Accuracies of ± 0.001"
The tie rod ends on the Ford rear toe-links feature a ball stud that needs to be round requiring high accuracies and repeatability. “We needed to maintain accuracies of ± 0.001" for this job and this was really pushing the limits of what a standard lathe is capable of holding,” explained Stuart Lockhart, Manufacturing Engineering Supervisor at TRW Automotive Linkage and Suspension Systems Division in St. Catharines, Ontario, Canada. “And because all four of our lathes here only had rotary encoders on motors connected to ballscrews for positioning, we also had backlash and thermal expansion issues that were proving unacceptable to us as well.”
That is when the conversation began with Elliott Matsuura Canada, an established organization serving the high tech metalcutting machining industries with sales and service. “We wanted to not only increase the accuracy of the lathes, but to also take the thermal growth of the ballscrew out of the machines’ equation,” explained Jim Earl, Senior CNC Service Engineer at Elliott. “I have 28 years experience in my job and know that upgrades to Heidenhain linear scales would fix them right up by serving as a reliable direct measurement source as they compensate well for many machine imperfections.”
Earl explained that when machines rely on the rotary encoder on the motor to determine the machine positioning, the user is depending on the rest of the machine—the ballscrew and ballnut—to all have perfect mechanical integrity. Here, the motor is supposed to run a certain number of revolutions to move the tool to a certain distance. With high traverse speeds and high acceleration/deceleration rates, significant forces are being placed on the ballscrew, resulting in thermal expansion of the ballscrew (through friction) that changes the position of the ballnut that travels along it. In these lathes, this changed position means the cutter is in the wrong place and therefore cutting inaccurately. A properly fitted linear scale measures the actual, final movement, keeping the cutter where it needs to be.

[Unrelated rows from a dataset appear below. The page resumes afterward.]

AGORA2 Pseudomonas fragi B25: Glutathione metabolism
Organism: Pseudomonas fragi B25
8 reactions and 11 genes.
Reactions are grouped by the subsystem they have in other AGORA2 strains.

1. (5-Glutamyl)-peptide:amino-acid 5-glutamyltransferase (5GLUP5T1), EC 2.3.2.2
   L-3-Cyanoalanine + L-glutamate + H+ <=> gamma-Glutamyl-beta-cyanoalanine + H2O  (cytoplasm)
   Genes: O5A_RS0109855 or O5A_RS0122875

2. (5-Glutamyl)-peptide:amino-acid 5-glutamyltransferase (5GLUP5T2), EC 2.3.2.2
   L-3-Cyanoalanine + L-glutamate + 2 H+ => gamma-Glutamyl-3-aminopropiononitrile + CO2 + H2O  (cytoplasm)
   Genes: O5A_RS0109855 or O5A_RS0122875

3. Alanyl Aminopeptidase (Cys-Gly) (AMPTASECG), EC 3.4.11.1, 3.4.11.2, 3.4.11.23, 3.4.13.-, 3.4.13.18
   L-cysteinylglycine + H2O => L-cysteine + Glycine  (cytoplasm)
   Genes: O5A_RS0105000 or O5A_RS0114810 or O5A_RS0114360 or O5A_RS0108405 or O5A_RS0110845 or O5A_RS0110845

4. Gamma-Glutamylcysteine Synthetase (GLUCYS), EC 6.3.2.2
   ATP + L-cysteine + L-glutamate => ADP + gamma-L-Glutamyl-L-cysteine + H+ + phosphate  (cytoplasm)
   Genes: O5A_RS0120810

5. Glutathione Synthetase (GTHS), EC 6.3.2.3
   ATP + gamma-L-Glutamyl-L-cysteine + Glycine => ADP + Reduced glutathione + H+ + phosphate  (cytoplasm)
   Genes: O5A_RS0117660

6. Glutathione Peroxidase (GTHP), EC 1.11.1.9
   2 Reduced glutathione + Hydrogen peroxide => Oxidized glutathione + 2 H2O  (cytoplasm)
   Genes: O5A_RS0103860

7. glutathione disulfide reductase (GTHRD), EC 1.8.1.7
   2 Reduced glutathione + NADP+ <=> Oxidized glutathione + H+ + NADPH  (cytoplasm)
   Genes: O5A_RS0109410

8. Gamma-glutamyltransferase (GGTA), EC 2.3.2.2
   L-cysteinylglycine + L-glutamate => Reduced glutathione + H2O  (cytoplasm)
   Genes: O5A_RS0109855 or O5A_RS0122875
54. Nucleoside triphosphate pyrophosphorylase (ctp) (NTPP4), EC 3.6.1.8
   CTP + H2O => CMP + H+ + Diphosphate  (cytosol)
   Genes: AQ983_RS14960 or yabN

55. Ribonucleoside triphosphate reductase  CTP (RNTR3), EC 1.17.4.2
   CTP + Reduced thioredoxin => DCTP + H2O + Oxidized thioredoxin  (cytosol)
   Genes: nrdD or AQ983_RS11705

56. Diguanylate cyclase (DGUNC)
   2 GTP => 2 Diphosphate + Cyclic diguanosine monophosphate  (cytosol)
   Genes: AQ983_RS00740 or AQ983_RS01545 or AQ983_RS06175 or AQ983_RS16285 or AQ983_RS15780 or AQ983_RS03780 or WP_080751533.1 or WP_080751556.1

57. GTP amine hydrolysis (spontaneous) (GTPHs)
   GTP + H+ + H2O => Ammonium + XTP  (cytosol)
   Genes: spontaneous

58. Nucleoside triphosphate pyrophosphorylase (xtp) (NTPP11), EC 3.6.1.66
   H2O + XTP => H+ + Diphosphate + Xanthosine 5'-phosphate  (cytosol)
   Genes: AQ983_RS06515

59. Linear diguanylate phosphodiesterase (LDGUNPD)
   H2O + 5-Phosphoguanylyl(3->5)guanosine => 2 GMP + H+  (cytosol)

60. Nucleoside-diphosphate kinase (ATP:GDP) (NDPK1), EC 2.7.4.6
   ATP + GDP <=> ADP + GTP  (cytosol)
   Genes: ndk

61. Nucleoside-diphosphate kinase (ATP:UDP) (NDPK2), EC 2.7.4.6
   ATP + UDP <=> ADP + UTP  (cytosol)
   Genes: ndk

62. Nucleoside triphosphate pyrophosphorylase (utp) (NTPP8), EC 3.6.1.8
   H2O + UTP => H+ + Diphosphate + UMP  (cytosol)
   Genes: yabN

63. Ribonucleoside triphosphate reductase  UTP (RNTR4), EC 1.17.4.2
   Reduced thioredoxin + UTP => DUTP + H2O + Oxidized thioredoxin  (cytosol)
   Genes: nrdD or AQ983_RS11705

64. Nicotinate-nucleotide adenylyltransferase (NNATr), EC 2.7.7.18
   ATP + H+ + Nicotinate D-ribonucleotide <=> Deamino-NAD+ + Diphosphate  (cytosol)
   Genes: nadD

65. 5'-nucleotidase (CMP) (NTD4), EC 3.1.3.91
   CMP + H2O => Cytidine + Phosphate  (cytosol)
   Genes: AQ983_RS19195 or surE

66. Cytidine deaminase (CYTD), EC 3.5.4.5
   Cytidine + H+ + H2O => Ammonium + Uridine  (cytosol)
   Genes: AQ983_RS11195 or AQ983_RS04525

67. 5'-nucleotidase (AMP) (NTD7), EC 3.1.3.5
   AMP + H2O => Adenosine + Phosphate  (cytosol)
   Genes: AQ983_RS19195 or surE

68. Adenosine deaminase (ADA), EC 3.5.4.4
   Adenosine + H+ + H2O => Inosine + Ammonium  (cytosol)
   Genes: AQ983_RS04530

69. Nucleoside-triphosphatase (GTP) (NTP3), EC 3.6.5.6
   GTP + H2O => GDP + H+ + Phosphate  (cytosol)
   Genes: rsgA

70. Nucleoside triphosphate pyrophosphorylase (gtp) (NTPP2), EC 3.6.1.8
   GTP + H2O => GMP + H+ + Diphosphate  (cytosol)
   Genes: yabN

71. Nucleoside triphosphate pyrophosphorylase (atp) (NTPP6), EC 3.6.1.8
   ATP + H2O => AMP + H+ + Diphosphate  (cytosol)
   Genes: yabN

72. Ribonucleoside-diphosphate reductase (ADP) (RNDR1), EC 1.17.4.1
   ADP + Reduced thioredoxin => DADP + H2O + Oxidized thioredoxin  (cytosol)
   Genes: trxA or AQ983_RS07780

73. Deoxyadenylate kinase (DADK), EC 2.7.4.3
   ATP + DAMP <=> ADP + DADP  (cytosol)
   Genes: AQ983_RS17815 or AQ983_RS00485

74. Nucleoside-diphosphate kinase (ATP:dADP) (NDPK8), EC 2.7.4.6
   ATP + DADP <=> ADP + DATP  (cytosol)
   Genes: ndk

75. DATP amine hydrolysis (spontaneous) (DATPHs)
   DATP + H+ + H2O => DITP + Ammonium  (cytosol)
   Genes: spontaneous

76. Nucleoside triphosphate pyrophosphorylase (ditp) (NTPP10), EC 3.6.1.66
   DITP + H2O => DIMP + H+ + Diphosphate  (cytosol)
   Genes: AQ983_RS06515 or yabN

77. 5'-nucleotidase (dIMP) (NTD12)
   DIMP + H2O => Deoxyinosine + Phosphate  (cytosol)

78. Nucleoside triphosphate pyrophosphorylase (datp) (NTPP5), EC 3.6.1.19
   DATP + H2O => DAMP + H+ + Diphosphate  (cytosol)
   Genes: yabN

79. 5'-nucleotidase (dAMP) (NTD6), EC 3.1.3.89
   DAMP + H2O => Deoxyadenosine + Phosphate  (cytosol)
   Genes: AQ983_RS19195 or surE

TRW had been using their four 30-horsepower CNC turning center lathes (with 12-station turrets for tooling) regularly for about five years before this rear toe-link job came into play. And while there had been much success with the various part jobs off these lathes, there had been constant adjustments necessary by the operators and common issues with scrap.
According to Lockhart, these problems were especially noticeable when they got into the daily warm-up of the lathes and the spindles would inevitably grow as the machine heated up. The ballscrews would change with the heat which affected accuracy. And if the operator needed to go on break and allowed the machine to cool down, that would change the whole process again. Operator adjustments were common and much scrap inevitable. And with the new Ford rear toe-link job, the stakes and requirements were now going to be even higher. “The thermal expansion of the ballscrew was a problem,” said Lockhart, “and we had to find a way to solve it.” But the methods and costs to do so needed be evaluated and rationalized.
Capability studies were done and it was determined that it was worth proceeding. “We decided it was well worth the cost in order to get the extra accuracy out of our lathes, as well as to reduce the amount of scrap that we would potentially generate,” said Lockhart. “It was also very important to us to achieve process capability of 1.67PpK (Process Performance Index) or greater, ensuring we had a stable process.” Lockhart authorized the scale retrofits to ensure the success of the Ford project.
Improved Process Capability
TRW’s four lathes were being tooled at Elliott’s facility in Oakville, Ontario, Canada. An absolute linear scale system from Heidenhain was integrated on each lathe, via custom bracketry. Electrical interface to the controls were then completed and parameters set. “We used the LC 493 absolute encoders on TRW’s lathes because of the proven reliability of their products,” explained Earl. The LC 400 series scales are a sealed, slimline variety that provides true absolute position value without any previous traverse required. “In all my years in this business, I don’t know that we’ve used any other manufacturer’s scales,” said Earl. “The scales are reliable and the service we get from Heidenhain is just great.”
Lockhart supported Earl’s recommendation by saying “we use these scales on other machines in our TRW plants with much success, so we were confident with this choice.”
The upgrade process at Elliott took only a few days. Testing following the installations showed the improvement that TRW was looking for.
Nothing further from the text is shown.